8 thoughts on “Bernal Filmmakers Creating Documentary About Emperor Norton

  1. I saw Emperor Norton on the 14 Mission Saturday morning, but it wasn’t that guy in your photo, it was someone who looked more like the original picture. It was very amusing how everyone else on the bus totally ignored him.

    • It probably *was* that guy. The photo here is from two or three years ago. And “the Emperor,” Joseph Amster, since has grown out his hair, let his beard and burnsides go a little wild, and let his hair go gray.

  2. I also thought it should be noted that one of the owning partners of Emperor Norton’s Boozeland, (and also Bender’s Bar & Grill), is born and raised in Bernal Heights. So have yourself a nice cold drink, and toast one to the Emperor!

  3. It’s funny that we revere eccentrics of another era and wax nostalgic about Prohibition, and yet we can’t wrap our brains around modern-day eccentrics like Omer the doorway guitar player, or Bambi Lake, chanteuse. Or for that matter, the most interesting eccentric of all (and the brightest), Chicken John. You love eccentrics of another century, but you didn’t vote for him for mayor in THIS century, and yet he has come up with more fascinating ideas that work than Ed Lee could ever muster up with a legion of assistants and advisors.

    And today we don’t tolerate drug dealers in our midst, but think nothing of the gun violence that beset Prohibition. In fact we want to read all we can about that stuff. We liked illegal booze running in the 1920s, but don’t want a marijuana store to open down the street from us.

    NORTON: History has portrayed Norton I as a kindly eccentric, but in reality he was a Capitalist of the first order. Knowing that the large numbers of Chinese people in SF ate rice as a staple, he did everything he could to buy every shipment of rice coming into SF in order to gouge the Chinese. The last laugh was on him because he failed to buy up ALL the rice, as the Chinese got wise to him and banded together and chartered their own ships to bring in their own rice. It wiped out Norton financially, and after leaving town for awhile, he came back and plied his “eccentric” behavior all over town. Not a bad gig. He managed to get people to buy him his meals, got free rent from a benefactor and even got the SF Board of Supervisors to buy him a new uniform every year.

    Norton the icon is cute; Norton the man was the J.D. Rockefeller of rice.

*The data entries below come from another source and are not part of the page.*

  Function: Non-reducing polyketide synthase; part of the gene cluster that mediates the biosynthesis of xenovulene A, an unusual meroterpenoid that has potent inhibitory effects on the human gamma-aminobutyrate A (GABAA) benzodiazepine receptor (PubMed:17912413, PubMed:20552126, PubMed:29773797). The first step of xenovulene A biosynthesis is the biosynthesis of 3-methylorcinaldehyde performed by the non-reducing polyketide synthase aspks1 (PubMed:17912413, PubMed:20552126, PubMed:29773797). The salicylate hydroxylase asL1 then catalyzes the oxidative dearomatization of 3-methylorcinaldehyde to yield a dearomatized hydroxycyclohexadione (PubMed:29773797). The 2-oxoglutarate-dependent dioxygenase asL3 further catalyzes the oxidative ring expansion to provide the first tropolone metabolite (PubMed:29773797). The cytochrome P450 monooxygenase asR2 allows the synthesis of tropolone hemiacetal (PubMed:29773797). In parallel, a previously unrecognised class of terpene cyclase, asR6, produces alpha-humulene from farnesylpyrophosphate (FPP) (PubMed:29773797). The putative Diels-Alderase asR5 probably catalyzes the formation of the tropolone-humulene skeleton by linking humulene and the polyketide moiety (PubMed:29773797). Oxidative-ring contractions catalyzed by asL4 and asL6 then processively remove carbon atoms from the polyketide to yield xenovulene A (PubMed:29773797).
  Evidence for the pathway: experimental (PMID:17912413, PMID:20552126, PMID:29773797)
Secondary metabolite biosynthesis in Hypocrea virens (strain Gv29-8 / FGSC 10586) (Gliocladium virens) (Trichoderma virens)

Class: Secondary metabolite biosynthesis

Member: Highly reducing polyketide synthase virA, gene virA, UniProt G9N4B2, EC 2.3.1.-
  Function: Highly reducing polyketide synthase; part of the gene cluster that mediates the biosynthesis of virensols and trichoxide, fungal natural products that contain or are derived from a salicylaldehyde core (PubMed:31790246). The pathway begins with the synthesis of the reduced chain in virensol C by the highly reducing polyketide synthase virA via condensation of one acetate and 8 malonate units (PubMed:31790246). VirA has interesting programming rules since the first 2 ketides are fully reduced, the 3 following ketides undergo beta-dehydration, and the last 3 ketides are only reduced to beta-hydroxys to yield the trihydroxy portion (PubMed:31790246). The production of aldehyde virensol C by virA alone is surprising, since virA does not contain a reductase (R) domain that is typically associated with reductive product release in HRPKS (PubMed:31790246). The cupin-domain enzyme virC is involved in enhancing virA product turnover (PubMed:31790246). The short-chain dehydrogenase virB then oxidizes the C-7 alcohol of virensol C to a ketone, yielding virensol D (PubMed:31790246). Virensol D is further transformed to salicylaldehyde 5-deoxyaurocitrin by the short-chain dehydrogenase virD (PubMed:31790246). VirD catalyzes the dehydrogenation of C-3 to form the beta-ketone aldehyde, which is followed by the generation of the nucleophilic C-2 that is required for the intramolecular aldol condensation between C-2 and C-7, itself followed by dehydration and aromatization which leads to salicylaldehyde 5-deoxyaurocitrin (PubMed:31790246). While the dehydrogenation of virensol D is definitely catalyzed by virD, the aldol condensation and dehydration may be uncatalyzed or assisted by virD (PubMed:31790246). The short chain dehydrogenase virG then converts salicylaldehyde 5-deoxyaurocitrin into virensol B which is further hydroxylated by the cytochrome P450 monooxygenase virE to yield the hydroquinone virensol A (PubMed:31790246). VirI then may oxidize virensol A to form the quinone, while virH performs the epoxidation (PubMed:31790246). Finally, the two remaining short-chain dehydrogenases, virK and virL, are probably responsible for reducing the ketones to the corresponding alcohols to furnish the epoxycyclohexanol structure in trichoxide (PubMed:31790246).
  Evidence for the pathway: experimental (PMID:31790246)
Member: Short-chain dehydrogenase virB, gene virB, UniProt G9N4B1, EC 1.1.1.-
- Cytochrome P450 93G1 (EC 1.14.19.76), 1 protein: a flavanone + reduced [NADPH--hemoprotein reductase] + O2 = a flavone + oxidized [NADPH--hemoprotein reductase] + 2 H2O + H(+)
- Cytochrome P450 93G2 (EC 1.14.14.162), 1 protein: a flavanone + reduced [NADPH--hemoprotein reductase] + O2 = a 2-hydroxyflavanone + oxidized [NADPH--hemoprotein reductase] + H2O + H(+); (2S)-naringenin + reduced [NADPH--hemoprotein reductase] + O2 = (2S)-2-hydroxynaringenin + oxidized [NADPH--hemoprotein reductase] + H2O + H(+); (S)-eriodictyol + reduced [NADPH--hemoprotein reductase] + O2 = (2S)-2-hydroxyeriodictyol + oxidized [NADPH--hemoprotein reductase] + H2O + H(+)
- Flavanone 3-dioxygenase 1 (EC 1.14.11.9), 1 protein: a (2S)-flavan-4-one + 2-oxoglutarate + O2 = a (2R,3R)-dihydroflavonol + succinate + CO2
- Flavanone 3-dioxygenase 2 (EC 1.14.11.9), 1 protein: a (2S)-flavan-4-one + 2-oxoglutarate + O2 = a (2R,3R)-dihydroflavonol + succinate + CO2
- Flavanone 3-dioxygenase 3 (EC 1.14.11.9), 1 protein: a (2S)-flavan-4-one + 2-oxoglutarate + O2 = a (2R,3R)-dihydroflavonol + succinate + CO2
- Bisdemethoxycurcumin synthase (EC 2.3.1.211), 1 protein: 2 4-coumaroyl-CoA + malonyl-CoA + H2O + H(+) = bisdemethoxycurcumin + 2 CO2 + 3 CoA
- (2S)-flavanone 2-hydroxylase (EC 1.14.14.162), 1 protein: a flavanone + reduced [NADPH--hemoprotein reductase] + O2 = a 2-hydroxyflavanone + oxidized [NADPH--hemoprotein reductase] + H2O + H(+); (2S)-liquiritigenin + reduced [NADPH--hemoprotein reductase] + O2 = licodione + oxidized [NADPH--hemoprotein reductase] + H2O + 2 H(+); (2S)-naringenin + reduced [NADPH--hemoprotein reductase] + O2 = (2S)-2-hydroxynaringenin + oxidized [NADPH--hemoprotein reductase] + H2O + H(+)
- Cytochrome P450 93B2 (EC 1.14.19.76), 1 protein: a flavanone + reduced [NADPH--hemoprotein reductase] + O2 = a flavone + oxidized [NADPH--hemoprotein reductase] + 2 H2O + H(+)
- Chalcone--flavanone isomerase 1A (EC 5.5.1.6), 1 protein: a chalcone = a flavanone.
- Chalcone--flavanone isomerase 1B-1 (EC 5.5.1.6), 1 protein: a chalcone = a flavanone.
- Chalcone--flavanone isomerase 1B-2 (EC 5.5.1.6), 1 protein: a chalcone = a flavanone.
- Chalcone--flavanone isomerase 2-A (EC 5.5.1.6), 1 protein: a chalcone = a flavanone.
- Chalcone--flavanone isomerase 2-B (EC 5.5.1.6), 1 protein: a chalcone = a flavanone.
- Cytochrome P450 93B16 (EC 1.14.19.76), 1 protein: a flavanone + reduced [NADPH--hemoprotein reductase] + O2 = a flavone + oxidized [NADPH--hemoprotein reductase] + 2 H2O + H(+)
- Chalcone synthase RJ5 (EC 2.3.1.74), 1 protein: (E)-4-coumaroyl-CoA + 3 malonyl-CoA + 3 H(+) = 2',4,4',6'-tetrahydroxychalcone + 3 CO2 + 4 CoA
- Chalcone synthase 4-1 (EC 2.3.1.74), 1 protein: (E)-4-coumaroyl-CoA + 3 malonyl-CoA + 3 H(+) = 2',4,4',6'-tetrahydroxychalcone + 3 CO2 + 4 CoA
- Chalcone synthase 4-2 (EC 2.3.1.74), 1 protein: (E)-4-coumaroyl-CoA + 3 malonyl-CoA + 3 H(+) = 2',4,4',6'-tetrahydroxychalcone + 3 CO2 + 4 CoA
- Chalcone synthase 6-4 (EC 2.3.1.74), 1 protein: (E)-4-coumaroyl-CoA + 3 malonyl-CoA + 3 H(+) = 2',4,4',6'-tetrahydroxychalcone + 3 CO2 + 4 CoA
- Chalcone--flavanone isomerase A (EC 5.5.1.6), 1 protein: a chalcone = a flavanone.
- Chalcone--flavanone isomerase B (EC 5.5.1.6), 1 protein: a chalcone = a flavanone.
- Chalcone--flavanone isomerase C (EC 5.5.1.6), 1 protein: a chalcone = a flavanone.
- Chalcone synthase F (EC 2.3.1.74), 1 protein: (E)-4-coumaroyl-CoA + 3 malonyl-CoA + 3 H(+) = 2',4,4',6'-tetrahydroxychalcone + 3 CO2 + 4 CoA
- Chalcone synthase G (EC 2.3.1.74), 1 protein: (E)-4-coumaroyl-CoA + 3 malonyl-CoA + 3 H(+) = 2',4,4',6'-tetrahydroxychalcone + 3 CO2 + 4 CoA
- Chalcone synthase J (EC 2.3.1.74), 1 protein: (E)-4-coumaroyl-CoA + 3 malonyl-CoA + 3 H(+) = 2',4,4',6'-tetrahydroxychalcone + 3 CO2 + 4 CoA
- Chalcone synthase DII (EC 2.3.1.74), 1 protein: (E)-4-coumaroyl-CoA + 3 malonyl-CoA + 3 H(+) = 2',4,4',6'-tetrahydroxychalcone + 3 CO2 + 4 CoA
- Chalcone synthase DIII (EC 2.3.1.74), 1 protein: (E)-4-coumaroyl-CoA + 3 malonyl-CoA + 3 H(+) = 2',4,4',6'-tetrahydroxychalcone + 3 CO2 + 4 CoA
- Chalcone synthase DIV (EC 2.3.1.74), 1 protein: (E)-4-coumaroyl-CoA + 3 malonyl-CoA + 3 H(+) = 2',4,4',6'-tetrahydroxychalcone + 3 CO2 + 4 CoA
- Chalcone synthase LF1 (EC 2.3.1.74), 1 protein: (E)-4-coumaroyl-CoA + 3 malonyl-CoA + 3 H(+) = 2',4,4',6'-tetrahydroxychalcone + 3 CO2 + 4 CoA
- Chalcone synthase LF2 (EC 2.3.1.74), 1 protein: (E)-4-coumaroyl-CoA + 3 malonyl-CoA + 3 H(+) = 2',4,4',6'-tetrahydroxychalcone + 3 CO2 + 4 CoA
- Chalcone synthase LF3 (EC 2.3.1.74), 1 protein: (E)-4-coumaroyl-CoA + 3 malonyl-CoA + 3 H(+) = 2',4,4',6'-tetrahydroxychalcone + 3 CO2 + 4 CoA
- Chalcone synthase LF4 (EC 2.3.1.74), 1 protein: (E)-4-coumaroyl-CoA + 3 malonyl-CoA + 3 H(+) = 2',4,4',6'-tetrahydroxychalcone + 3 CO2 + 4 CoA
- Chalcone synthase C (EC 2.3.1.74), 1 protein: (E)-4-coumaroyl-CoA + 3 malonyl-CoA + 3 H(+) = 2',4,4',6'-tetrahydroxychalcone + 3 CO2 + 4 CoA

Oh, sure, 30,000 people showed up for his funeral, but I doubt that many of them were Chinese.

    • Also, if you do more research on Emperor Norton, you’ll discover that he single-handedly stopped a race riot in Chinatown. He spent much time with the Chinese in Chinatown and often saw a doctor for medicine there.

  4. At the end of the day, Norton the First: America’s Emperor is a documentary about Norton, yes, but also about how San Francisco was and is shaped by eccentrics. That this city has always managed to embrace those who are different. By the way, Omer was shown in the Kickstarter video. Along with Bushman, Pinkman, Frank Chu, and Marian and Vivian Brown. Norton is so fascinating because despite his madness, he was eloquent, charismatic, a visionary, and unabashedly himself – delusions and all.